To understand the likelihood of SARS-CoV-2 transmission after exposure, researchers from the University of Oxford, UK used data from the NHS Covid app with 7 million contacts in England and Wales.

Their study, published in the journal Nature, revealed that more than proximity, the duration of exposure to people with Covid may increase the likelihood of infection.

Longer exposures at greater distances had similar risk to shorter exposures at closer distances.

The probability of transmission confirmed by a reported positive test increased initially linearly with duration of exposure (1.1 per cent per hour) and continued increasing over several days.

While most exposures were short, transmissions typically resulted from exposures lasting one hour to several days.

Households accounted for about 6 per cent of contacts but 40 per cent of transmissions.

"With sufficient preparation, privacy-preserving yet precise analyses of risk that would inform public health measures, based on digital contact tracing, could be performed within weeks of a new pathogen emerging," said Luca Ferretti, from Oxford's Department for Medicine.

The study analysed 7 million Covid contacts from the app between April 2021 and February 2022, involving 23 million hours of exposure and 240,000 reported positive tests.

Contacts were assessed based on proximity, duration, and infectiousness scores as calculated by the app, which were then used to estimate the transmission risk.

The results showed immediate implications for contact tracing.

"We found that the cumulative duration of exposure to infected individuals is a key predictor of transmission in the Covid-19 pandemic, and needs to be accounted for in preparation for future epidemics of respiratory pathogens," Ferretti said.

"Since duration of exposure to known cases can usually be recalled without the support of digital tools, it could be immediately incorporated into manual contact tracing interviews," the researchers said.

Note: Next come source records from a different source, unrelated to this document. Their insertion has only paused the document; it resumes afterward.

isoniazid CTD 00006172
Homo sapiens, Enrichr library DSigDB

Set type: genes related to a drug: targets, kinase assay hits, perturbation signatures and literature links
Resource: http://tanlab.ucdenver.edu/DSigDB/DSigDBv1.0/

Genes (14):
GSTT1 INHBE PPARG ABCB1 CYP2E1 CYP2C9 NUPR1 CYP1A2 CYP2C8 DEPP1 PLOD2 NAT2 CYP3A4 AHR
retinoate biosynthesis II
Homo sapiens, Biocyc, Enrichment Map gene sets

Identifier: PWY-6875

Genes (4):
- RBP1 (retinol binding protein 1)
- RBP4 (retinol binding protein 4)
- RBP5 (retinol binding protein 5)
- XDH (xanthine dehydrogenase)
FASTKD5, ENSG00000230526, PET100, DOC2A, ENSG00000176124, ABCF1, GAPDHP22, SIRAL2, ANKHD1, MZF1, AC026803.2, DDX47, MAP7-AS1, GPC4, CELA2A, ODAD3, UFC1, RPL18A, ANKRD11, ENSG00000256825, B3GAT3, ITPKA, LINC00540, ENSG00000280247, CHRNE,
C22orf46P, RGMB-AS1, ZFAS1, AL096814.1, LMBRD2, ENSG00000226803, MAP4K1-AS1, FHIT, NDUFA8P1, PLEKHM1, UVRAG, RTN1, ENSG00000273106, AHNAK, PDE8A, DNAJB2, AKT3, ACAD9, MIR3180-5, CAMKK2, ZFP69, MS4A3, SKP2, PURB, WDR36,
ENSG00000217746, MPHOSPH10, ERCC6L2, FDX1, SUPT7L, DEDD2, LAMP1, PSMA2, CISD2, PRR29-AS1, SLC4A11, SLC38A1, AC073957.1, LYNX1, LOC105376944, MDP1, SRD5A3-AS1, ACY1, USP30, ENSG00000253483, SH3TC1, IQGAP2, EHD1, HSCB, LDHA,
AC068418.1, LINC01336, GFOD3P, TOR2A, MYO1F, ENSG00000280530, SUPV3L1, NABP2, HACD1, BBS9, PSME1, ARHGEF10, JMJD6, INHBE, LIN9, GXYLT1, FAM13B, EIF3L, ADGRE5, AC019254.1, DHX8, UBE2O, LIN37, CEP250, SRFBP1,
MACO1, PTPN21, AP001267.4, ANAPC16, TMEM25, TSNAX-DT, SPEF1, TFDP1, NUCB1, SNX11, ENSG00000243024, NHLRC2, MYO3B-AS1, SPRR2D, ENSG00000255073, ZNF75D, EXOC4, ENSG00000219329, GMPS, AC008686.1, CCNT1, HAUS4, MFSD6, DHX30, ZNF37BP,
TAGLN2, KANSL1, IDH1-AS1, ATAD3B, PTH1R, TJP3, ZNF540, AC104564.3, IRF2, ENSG00000250264, AC104695.4, ZNF689, TOP1MT, PGM2L1, PNCK, ENSG00000244036, PARD3B, AC008572.1, TRIM2, PPM1H, GPBP1, SAR1B, CRYZL1, LINC02777, RNA5SP82,
ENSG00000260806, ENSG00000266604, ATP6V0A1, LAMB3, IFT88, GSTO2, AC005342.2, FRAS1, SLC25A13, IRF6, LOC317727, KMT2B, GAS5, ZSWIM8, LRG1, AP001160.3, ENC1, CDC40, LINC01600, ENSG00000227706, NAA15, CUX1, ITGB7, STYK1, KCNC4-DT,
PTK6, TRIM5, USP19, PLXNA1, NSFL1C, PYURF, GMDS, ZBED5, ENSG00000225760, FANK1-AS1, CAP2, GLIS2, CCDC9, TMEM131, EBP, INCENP, SLC48A1, ENTPD8, ENSG00000262302, JMY, GREP1, ENSG00000229140, SURF1, NDUFS3, CLN6,
MBLAC2, U47924.1, RABGAP1, BICD1, DLG5, CLN8-AS1, PHAF1, POLR3B, AP001180.2, ENSG00000234690, MEF2A, ENSG00000272459, ENSG00000214145, RNF20, MAPK12, CELSR3, LMNB1, ENSG00000258529, TMEM39A, AC016027.1, LRP6, RIF1, AP001412.1, ENSG00000280414, USP39,
NRBP1, TMEM242, LTBP1, ALDH5A1, CALM2, AC007250.1, ENSG00000283352, PPP2R5B, LOC100505942, DNAJB13, UTP3, FAM185A, EMB, ADAMTS1, MRPL21, ENSG00000257512, DAPK1, GUSBP11, PRSS16, ENSG00000269307, SOCS4, TXNL4A, NUTM2A-AS1, BUB1B, CTSH,
WFDC21P, DUSP14, MCFD2, COPS7B, RNF11, SEC14L5, PDE4A, USE1, TRAPPC2, NRXN2, MIR5091, MEX3D, CYTH1, MRPL47, BEST1, REXO2, ENSG00000224043, PTPRH, FTCD, SNX1, LDB3, LUC7L, LPCAT4, ENSG00000258790, MEF2C,
Set: SEL1L
Species: Homo sapiens
Database: Enrichr library BioPlex 2017
Set type: proteins that physically interact with the named protein or belong to its complex
Resource: http://bioplex.hms.harvard.edu/

Genes (10):
- AMIGO3 (adhesion molecule with Ig like domain 3)
- CHST12 (carbohydrate sulfotransferase 12)
- CPA5 (carboxypeptidase A5)
- FOXRED2 (FAD dependent oxidoreductase domain containing 2)
- PSG8 (pregnancy specific beta-1-glycoprotein 8)
- RXYLT1 (ribitol xylosyltransferase 1)
- SLAMF1 (signaling lymphocytic activation molecule family member 1)
- SMPD1 (sphingomyelin phosphodiesterase 1)
- TPSB2 (tryptase beta 2)
- ZPBP2 (zona pellucida binding protein 2)
microRNA set: cellular response to catecholamine stimulus (GO:0071870)
Species: Mus musculus
Database: miEAA, GO Annotations indirect mature

microRNAs (11):
mmu-miR-182-5p, mmu-miR-15a-5p, mmu-miR-9-5p, mmu-miR-19b-3p, mmu-miR-301b-3p, mmu-miR-133a-3p, mmu-miR-3064-5p, mmu-miR-34b-5p, mmu-miR-3085-3p, mmu-miR-207, mmu-miR-24-3p
# Abnormal Retina Cone Bipolar Cell Morphology MP:0006075

Organism: Mus musculus
Source: Enrichr library MGI Mammalian Phenotype Level 4 2024
Set type: genes associated with a phenotype
Resource: http://www.informatics.jax.org/

Genes (9):
- Atoh7 (atonal bHLH transcription factor 7)
- Bhlhe22 (basic helix-loop-helix family, member e22)
- Crx (cone-rod homeobox)
- Dscam (DS cell adhesion molecule)
- Gnat2 (G protein subunit alpha transducin 2)
- Irx5 (Iroquois homeobox 5)
- Mef2d (myocyte enhancer factor 2D)
- Ppt1 (palmitoyl-protein thioesterase 1)
- Vsx1 (visual system homeobox 1)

The researchers said, if deployed at scale, contact tracing apps for infectious diseases have potential not only as interventions to reduce transmission, but also as tools to develop quantitative epidemiological understanding.

Doing this and translating it into improved interventions takes time.

"We should strive to accelerate and improve this process as a key step toward preparedness for future epidemics," the researchers said in the paper.

They called for the development of tools and methods for quantitative risk measurement and to integrate them into the public health toolbox for the benefits they can bring now and in readiness for rapid deployment at the start of the next pandemic.